Es lunes y el mar tiembla a lo lejos como si fuese una inmensa balsa sumergida en otro mar invisible. Desde el banco del paseo marítimo uno se queda hipnotizado, absorto y en sublime embeleso durante horas y horas. Si por mí fuese podría mantenerme así, toda una vida, contemplando los cambios sustanciales de la luz reflejada en las aguas.
El tiempo detenido entre bruma y salitre, que palpita, a cada embestida del oleaje en el malecón.
El ojo jamás se aparta de la contemplación cuando el mar se embravece. Es como un delirio violento con el que defenderse, y vive dentro de todos nosotros aunque algunos lo camuflen durante toda su vida, aunque al final acaba por manifestarse.

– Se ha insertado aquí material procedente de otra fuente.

Paper: PMC5471263 (part 1 of 2)
Source: Rummagene, which extracts columns of genes from supplementary tables. Genes are given as human symbols even where the study used another organism, and not in the table's order.

Column: 41598_2017_3707_MOESM7_ESM.xls-Total_Targets-Target_gene
Caption: such as “synapse organization,” “neuron migration” and “axon guidance” (Fig. 5F and Supplementary Table **S6**)  Table S6
Column: 41598_2017_5960_MOESM4_ESM.xlsx-Supplementary_Table_4-Unnamed_340
Caption: kinase substrates from PhosphoSitePlus6, we generated high, medium and low stringency consensus motifs for 3**4**  Supplementary Table 4
Genes (6): H3C15, H3-7, H3C1, CHEK2, H3-3A, MAP3K20

Column: 41598_2017_5960_MOESM5_ESM.xlsx-Supplementary_Table_5-Unnamed_1
Caption: (PKSP) search to identify novel putative substrates of these kinases. The resulting search produced 1234**5**  Supplementary Table 5
Genes (290): CTC1, CLASP1, BYSL, MESP2, FKBP6, NCKAP5L, ATR, SLC25A28, GRIK5, SANBR, CUL9, HGS, DUOX2, NLGN4Y, RFWD3, ZMYND8, FBRS, SCARF1, EBF1, APOL4, DNASE1L1, CCDC158, C1QTNF8, GTF2H2C, ATN1, RNF128, ATP10D, PRXL2A, METTL27, SATB2, FCER1G, ZNF865, PJA2, CC2D2A, CDC37, PLEKHA4, MUC3A, CLASP2, PGAP4, PACS1, SUPV3L1, LIX1, JUN, CFAP46, PLCG1, MYO15A, CAPN1, OAT, HDGFL2, TAMALIN, SAMTOR, TRMT11, DNAJC1, TFF3, MDM2, SIK3, ENTREP1, CLTCL1, DACH2, BRCA2, EBF4, POLQ, DLG1, MUC16, TNFRSF25, EPPK1, PRDX2, MRPL23, TAF8, PLPP1, HSF1, ERBB3, GK2, SIPA1L1, CLUL1, FAM168A, LHX3, MEF2B, HSH2D, ZNF219, LNPEP, BSN, FLT1, KNL1, TK2, BAIAP3, SLC7A6OS, CCNYL1, MAP3K10, PRRX2, CUL4A, PDE6A, PHKA1, LMBR1L, NLGN1, ESPNL, DPP6, PTPRO, TG, WASHC5, NID1, ANKS1B, ELAPOR2, SBF2, RAX, SLC45A3, LMOD2, MAGI2, REXO1, STAT4, CHD3, UBE2O, EFS, USH2A, SYNDIG1L, WFIKKN1, NPHP3, GTF2H2, RFX4, PRDM16, ELOA, BICD1, BCAR1, FAM111B, GK3, OCLN, NUAK2, GDA, VOPP1, IRX3, INTS4, F5, QRICH2, TTLL6, SLC25A37, PDLIM4, KLHDC3, GTPBP4, MBLAC1, CORIN, C12orf56, NSUN7, PKHD1, BAHD1, DCST1, GRIK4, DDX59, MARK1, FOXI2, EPB41L5, JUND, PSD, ZNF652, YES1, ACD, KLF4, MARK3, CTRL, DOT1L, MARK2, TTN, CLN3, SIK1, CCDC142, NLGN3, PPP1R8, SCN5A, SHC3, ZNRF4, SCAND3, PEF1, CGNL1, BICD2, BCL6, LRP1, PRRG2, CBLB, KMT2D, NUAK1, PTPRB, B3GNT2, SYNM, HTRA2, SIN3A, OTUD7B, SYNE2, ACAD11, GABRG2, RYR1, SLC22A3, MKX, GHR, RAPGEF1, MT-ND6, APC2, ANKS1A, NIM1K, GSDMC, C2CD3, WHRN, ATM, PROM2, SPATA2L, SMAD6, BCL9L, USP4, AKTIP, DCLRE1A, CARD6, PADI3, PCDH8, ESYT3, EIF4G3, ATXN7L1, ITGB4, MARK4, NLGN4X, N4BP3, EBF3, IRAG1, CAMSAP1, FAM151A, FOXD3, OTUD7A, RHEX, DAPP1, HK1, FHIP1A, SHANK1, RALGAPA2, MUC3B, SKAP1, FOXE3, SIK2, MYO9B, CUL4B, JUNB, EBF2, CRK, CAMSAP3, RPAP2, MED12, CELSR1, SERPINI1, MSX2, RABGAP1L, WDR6, GK, ITGA5, APOL3, NLGN2, ATIC, SYT5, LARP4B, LYPD5, TREX1, GSTP1, BORCS8-MEF2B, ARAP2, LTBP4, MDH1, LRP1B, FHIP1B, PPP2R3A, TP63, SPSB3, ATG14, RNF103, MAB21L4, PXN, LOC102724428, DIPK1A, ACTRT1, SORL1, RNF103-CHMP3, GJB4, GPM6B, TACR1, P4HA2, ADGRV1, ROBO1, MAP3K5, CMYA5, ENTREP2, FSD2, ITGAV, ULK4, PTPN13, LAMA1, EPOR

Column: 41598_2017_5960_MOESM5_ESM.xlsx-Supplementary_Table_5-Unnamed_2
Caption: (PKSP) search to identify novel putative substrates of these kinases. The resulting search produced 1234**5**  Supplementary Table 5
Genes (66): H1-7, MACROH2A2, BRCA2, WAS, CAPN13, CD3E, RELN, HEATR5A, MMP3, SLC6A13, HERC3, WWOX, LY75, SERINC3, PALM2AKAP2, CDH20, AKT2, PXK, CDH5, TRIM27, NXPE3, AKT1, TDRD7, PRKACG, ZC3H11B, DNAH5, BPTF, ATP13A3, KDM3A, ZNF106, DNAH3, RXFP2, ERCC6L, SLC6A6, AR, DCT, FGF9, SLC5A5, DPP3, LOXHD1, PCDHB15, ARFGEF3, ADGRF5, TMEM102, DLG3, SLC6A3, TTBK2, SPATS1, TNK2, CAMSAP1, OVGP1, WASL, CSMD2, MMP27, CDC42BPA, MLH3, NEK11, CCSER1, CHP2, EGFL7, QTGAL, ARB2A, PRKACA, ACSF2, OR13D1, GRK5
Source: Rummagene, which extracts columns of genes from supplementary tables. Genes are given as human symbols even where the study used another organism, and not in the table's order.

Genes (7): GDF11, INHBA, INHBB, MSTN, TGFB1, TGFB2, TGFB3
Column: 12276_2020_516_MOESM1_ESM.docx-0-Protein
Caption: analyzed the evolutionarily constrained regions (ECRs) of the proteins (Fig. 2a and Supplementary Table **S1**)  Table S1

Paper: PMC8080601
Column: ppat.1013402.s007.xlsx-2-9_BM-EP_Erythrocyte_P-Gene
Genes (89): TOP2A, CA1, FN3K, UROD, RRM2, HSP90AA1, ATAD5, SLC14A1, TUBA4A, RHD, DEK, PON2, HBA2, BIRC5, RAD21, MCM3, GFI1B, DLC1, HEBP1, MBOAT2, H2AC25, SOD1, AMMECR1, MGST3, PPIC, CTSV, KIF23, EPB42, ANP32E, HECTD4, UROS, PRXL2A, AHSP, TFDP2, SMC1A, CENPF, DMTN, TPX2, CENPE, NUDT4, LMNA, SMC4, RESF1, SLC43A1, FTH1, HMGB1, SMC2, DLGAP5, DNAJC6, E2F2, CA2, TMCC2, HSP90AB1, CKAP2, GTSE1, TUBB4B, CDK1, CLSPN, KIF22, NUCKS1, SLC25A37, CD9, SLC12A2, NOSTRIN, MT1G, SLC43A3, HBD, MKI67, CTNNBL1, BLVRB, SLC2A8, C1QBP, DCK, DNMT1, MT1B, EIF2AK1, ASPM, MFHAS1, STMN1, KIF11, RPS20, GATA1, NCAPG, H3C6, TFRC, CTSE, PRDX2, IFITM3, SIVA1

Column: ppat.1013402.s007.xlsx-2-10_BM-MgK_Megakaryocyte-Gene
Genes (90): PPIF, MMRN1, RAB38, ZFP36L2, SOD1, RPS12, PSIP1, DNAJC6, TUBB2B, GFI1B, RAB37, NME2, RPS23, MYCT1, FYB1, CD63, SVIL, GATA1, CALD1, ITGA2B, HEBP1, NBEA, RPLP1, CD9, HSPA1B, RBPMS2, CTSE, TPM4, SLC45A3, RPS20, MGST1, C1QBP, HSP90AB1, MYC, SELP, AKAP9, FTH1, BMP2, STMN1, CD200, RGCC, NPM1, LMNA, ADGRG1, RNASE1, GATA2, ITGA4, CD36, PTTG1, SPARC, EPDR1, PRXL2A, PPIC, REV3L, PDE5A, GP9, KLRG1, TUBA4A, MFGE8, BLVRB, RXFP1, TFDP2, DOK2, YBX3, CENPE, MGST3, ANGPT1, SLC40A1, STOML2, MYL9, MBOAT2, PLEK, MPL, NME1, NUCKS1, PRSS27, MKI67, SCN9A, SOX4, TPSAB1, CSF1, ATP8A1, MEF2C, TOP2A, SLC2A5, MYB, GLO1, HSP90AA1, RGS10, MIF

Column: ppat.1013402.s007.xlsx-2-11_BM-Stroma-Gene
Genes (93): TM4SF1, GLO1, ID1, RAI14, FNDC3A, S100A6, MAN1A1, IFI6, PLXND1, TGFBR3, TIMP2, EEIG1, MT1G, HSPB1, C3, CD9, NRN1, CXCL12, STC1, CCL14, ICAM2, VAT1, SEMA6A, CALD1, SELENOP, ID3, CDH5, TPM4, CD81, FSCN1, LIMCH1, TGM2, SPARC, IGFBP7, ITM2C, SELE, TM4SF18, C1R, CNN3, ITGA1, CTSV, BST2, IL13RA2, PECAM1, HSPG2, VWF, CTSD, KLF4, CRIM1, APOE, TSPAN7, TNFSF10, PLVAP, FOS, LMNA, TIMP1, SERPING1, FRMD4A, PMP22, PLK2, SEH1L, MYCT1, SQSTM1, HSP90AA1, DEPP1, DAB2, C1S, LTBP1, CDC42BPA, TFPI, ZCCHC24, ENPP2, ETS1, PLTP, DUSP1, STAB1, TIMP3, F8, C4B, CEMIP2, HSP90B1, UTRN, JUN, SPTBN1, SYNE2, SLC3A2, MGAT4B, RBP1, EFNB1, MYL9, ADGRL4, HTRA1, MYLIP

Column: ppat.1013402.s007.xlsx-3-1_PBMC-T_cell-Gene
Genes (83): CD3E, RPS20, TRAT1, PIK3R1, EPB41, RPS4X, PVRIG, GZMA, TNFSF8, RPS11, RPS8, TIAM1, SH2D1A, PSEN1, RPS17, DAPL1, KLRK1, TIMP1, CADPS2, LTB, EMP3, CCR7, GZMB, RPS23, SEH1L, ZFP36L2, SSX2IP, PTPRCAP, FYB1, IL7R, RPS19, RGCC, CHCT1, CDC25B, ETS1, CD96, GNLY, CD5, NKG7, RPLP1, LEF1, SPOCK2, SKAP1, GBP6, AHNAK, TNIK, CD6, CD247, CD8B, CD2, CD3G, CD4, IL2RB, LGALS1, RPS18, RPS15A, KLRD1, CD8A, RPL13A, RGS10, GRAP2, STAT4, ATP1B1, CTSW, RPS7, RPS12, THEMIS, GATA3, CD3D, CAMK4, ZAP70, RPL21, SCML4, RPL35A, CISH, RPL22L1, GZMH, RPS27A, FAM107B, CCL5, BST2, S1PR1, RPL34

Column: ppat.1013402.s007.xlsx-3-2_PBMC-B_cell-Gene
Genes (86): FCRLA, ATM, RPL35A, SPTBN1, SEH1L, RPS12, CHCHD10, CD22, RPS7, H2AC25, PLEKHA2, IRF8, SLC4A7, TCF4, RPL28, CCDC50, RESF1, HLA-DOB, CD19, BANK1, CD200, CD40, POU2AF1, RPL34, SMC6, TEX9, BCL11A, MEF2C, SYVN1, RPL21, POU2F2, RPS4X, NIBAN3, HLA-DMB, RPS18, RPS11, SWAP70, FTH1, RPS23, CD74, EPCAM, ITPR2, AP1B1, RPS8, CD79A, MIS18BP1, BEND5, MIF, FCRL5, SMCHD1, RALGPS2, PLAC8, FAM3B, HLA-DRA, INKA1, WDFY4, TNFRSF21, ADAM9, BLNK, FBP1, CD69, RPS20, FCMR, MS4A1, CD79B, TCF3, ID3, RPS27A, BTLA, FCRL1, BCAS4, CTSH, VPREB3, FUCA1, IKZF3, PTPRCAP, HLA-DOA, IFITM3, MX1, SLAMF9, HSP90AB1, C1orf54, HVCN1, RPS17, RPS15A, NDC80

Column: ppat.1013402.s007.xlsx-3-3_PBMC-B_PBPC_cell-Gene
Genes (89): TRIB2, MZB1, HSPA5, SPATS2L, HSP90B1, POU2AF1, S100A10, MT1G, CD79A, ZBP1, ISG20, TNFRSF13B, TEX9, LMNB1, MEF2C, SPATS2, TUBA4A, BCL2L11, ELL2, SPTBN1, RPS18, CD70, ASPM, BEND5, TXNDC5, RPS27A, IFITM3, CLSPN, LMAN1, TXN, GLCCI1, SPC24, EPCAM, RPS12, H2AC25, FKBP11, CENPW, PNP, SDF2L1, HSP90AB1, IRF4, PPA1, EAF2, RRBP1, FCMR, RPLP1, CCDC34, KIF20B, RPS11, MIF, RPS20, BIRC5, PLXNC1, CD81, MT1B, STMN1, CDC20, IFI30, TCF4, MANF, MCM3, FCGR2B, CTSH, DLGAP5, KIF11, TOP2A, PRDM1, DERL3, ACTG1, MKI67, AURKB, ITGA4, RRM2, RPL28, CDC25B, CHCHD10, ITGB1, VIM, C12orf75, SEC11C, NCAPG, CENPE, TPM4, KIF22, PLAAT3, SMC4, CENPF, RPL22L1, IGLL1

Column: ppat.1013402.s007.xlsx-3-4_PBMC-Monocyte-Gene
Genes (93): ADGRE3, CXCL14, CTSS, TXNIP, PREX1, FANCD2, CST3, RGS18, NOTCH2, LYN, FOLR2, S100A4, RSAD2, ENO1, SMPDL3A, SNX10, RNASE6, EFHD2, RNASE1, OAS1, SAT1, TXN, XPO6, RGS2, EHD1, GMFG, SGMS1, FCN1, THBS1, CSF3R, S100A6, NFKBIA, ITGB2, PYCARD, VIM, CD14, FCER1G, NUDT4, TREM1, SPP1, CSF2RB, ZFP36, RARA, LST1, MGST1, APOBEC3H, AIF1, IGSF6, FGL2, CCL23, FOS, NCF2, CCL14, BASP1, IL18, LGALS3, TYROBP, IL1B, TIMP2, ANXA1, TLR8, APOBEC3G, FCGR3B, SERPINA1, GGH, VASP, FGR, SIRPG, FCGR1A, MYL9, SAMD9L, HSPB1, CYBA, VCAN, SOD2, SPI1, S100P, CD86, GADD45A, ISG15, HP, IFNGR2, DUSP1, F5, LYZ, TMEM150B, ITM2B, UPP1, SGK1, SERPINB10, BPI, PRDX5, SORL1

Column: ppat.1013402.s007.xlsx-3-5_PBMC-Neutrophil-Gene
Genes (91): GADD45A, ALOX5AP, TRAPPC5, WLS, ANXA1, CEACAM21, VASP, LGALS3, FGR, ACSS1, HCK, SEPTIN5, PKM, RAB27A, CD24, PADI4, GLRX, SOD2, CPNE3, S100A9, PYGL, SYNE1, TKT, CCDC125, FOLR2, XDH, HMGB2, S100A12, ACAA2, TXN, ACTG1, TYROBP, ABTB1, CKAP4, C19orf38, LCP1, SPI1, SAMSN1, ENO1, LCN2, CYBA, VSIR, F5, NCF4, PRDX5, SUCLG2, LYZ, LTF, GRAMD1A, SERPINA1, PGLYRP1, CXCL14, NUP93, IFITM3, MYO1F, ITGAM, PROK2, SERPINE2, METTL9, S100A8, TSPAN8, HP, RFLNB, GMFG, SERPINB1, PGD, ITGB2, CYP4F8, TALDO1, AP1S2, SNX10, ALDOA, HK3, ACSL3, GLIPR2, PNP, TESC, DGAT1, LST1, CCPG1, RGS18, S100P, RNASE6, GRINA, UPP1, ANTXR2, MMP8, BST1, SLCO4C1, PRSS57, MMP9

Column: ppat.1013402.s007.xlsx-4-1_Spleen-CD4_T_CD4_T_cell-Gene
Genes (91): CD3G, AHNAK, PTPRCAP, DOCK10, NR4A2, CD40LG, CD6, FYB1, ANTXR2, LAT, JUN, CTSW, CISH, CXCR4, CD69, RPS7, CYTIP, IL7R, EPB41, LGALS1, BTG1, TSC22D3, PTGER4, SPOCK2, CXCR3, STK17B, SEH1L, TNIK, FGL2, CD5, TMEM71, CD4, SKAP1, TIAM1, VIM, GMFG, EMP3, STAT4, ZFP36L2, FAS, ZBP1, ATP1B1, SH2D1A, LGALS3, GBP6, TNFRSF18, BCL2A1, TNF, TNFAIP3, ACTG1, IFNGR1, DUSP6, ICOS, PTPRC, ZAP70, ID2, SAMHD1, GZMA, IL2RG, LTB, TNFSF8, TRAT1, FOS, CCL5, GATA3, CD2, EEIG1, CD247, BST2, ETS1, PIK3R1, DAPL1, BHLHE40, IL2RB, OPTN, DPP4, GZMH, THEMIS, P2RY10, TNFSF10, B2M, CD3D, RGS1, BTG2, RPLP1, PVRIG, CORO1A, CD3E, RGCC, KCNA3, TBC1D10C
Paper: PMC8898312
Gene lists read by software from the paper's tables and supplementary files (Rummagene). Names were converted to human gene symbols, whatever the organism studied; row order is not kept.

Column: 41420_2022_899_MOESM9_ESM.xlsx-工作表1-Gene_Symbol
Caption: genes with a fold change ≥2-fold in FAS−/− cells versus control cells. There were **3**  Supplementary Table 3
Paper: PMC12495994
Gene lists read by software from the paper's tables and supplementary files (Rummagene). Names were converted to human gene symbols, whatever the organism studied; row order is not kept.

Column: bbaf518.nxml-Table_7-mRNA
Genes (5): NLRP3, SMAD4, BCL2L11, FOXO1, TLR4

Column: bbaf518.nxml-Table_8-mRNA; bbaf518.nxml-Table_9-mRNA
Genes (5): NLRP3, FOXO1, TLR4, AXL, SMAD4
Paper: PMC11674240
Source: Rummagene, which extracts columns of genes from supplementary tables. Genes are given as human symbols even where the study used another organism, and not in the table's order.

Column: cells-13-02107.nxml-Table_1-Name
Genes (32): PML TRIM11 TRIM14 TRIM15 TRIM16 TRIM17 TRIM21 TRIM22 TRIM23 TRIM24 TRIM25 TRIM27 TRIM28 TRIM29 TRIM3 TRIM31 TRIM32 TRIM33 TRIM36 TRIM37 TRIM40 TRIM44 TRIM47 TRIM50 TRIM52 TRIM54 TRIM55 TRIM58 TRIM59 TRIM65 TRIM69 TRIM7

Column: cells-13-02107.nxml-Table_2-Name
Genes (24): PML TRIM11 TRIM14 TRIM15 TRIM21 TRIM22 TRIM23 TRIM24 TRIM25 TRIM27 TRIM28 TRIM29 TRIM3 TRIM31 TRIM32 TRIM33 TRIM37 TRIM44 TRIM47 TRIM50 TRIM54 TRIM55 TRIM59 TRIM69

Conocí a un hombre que murió gritando toda la tempestad contenida durante años. Es así, todos rezumamos bravura por los poros y acaba por romper contra los malecones internos para salir disparada y salpicar a los testigos.
Omitiré el lugar y el nombre de la playa que contemplo, porque, si uno se da cuenta, al fin y al cabo, todas las playas terminan siendo la misma que conocimos en la infancia, aquella a la que bautizamos como la única playa y de la que a veces se nos olvida su nombre de pila. Nombrar la playa contiene para cada uno de nosotros una ubicación diferente; un lugar añorado entre arena y espuma en el que fuimos felices, pero es un genérico y sobra todo lo demás. Con decir playa basta para comunicarnos universalmente.
Me gusta bautizarlo como «Hipnótico azul, siempre el regreso» o mejor «Hipnóticoazulsiempreelregreso» como si fuese una palabra mágica que contiene todo los significados y los deseos de los hombres que arriban a puerto desde tierra adentro.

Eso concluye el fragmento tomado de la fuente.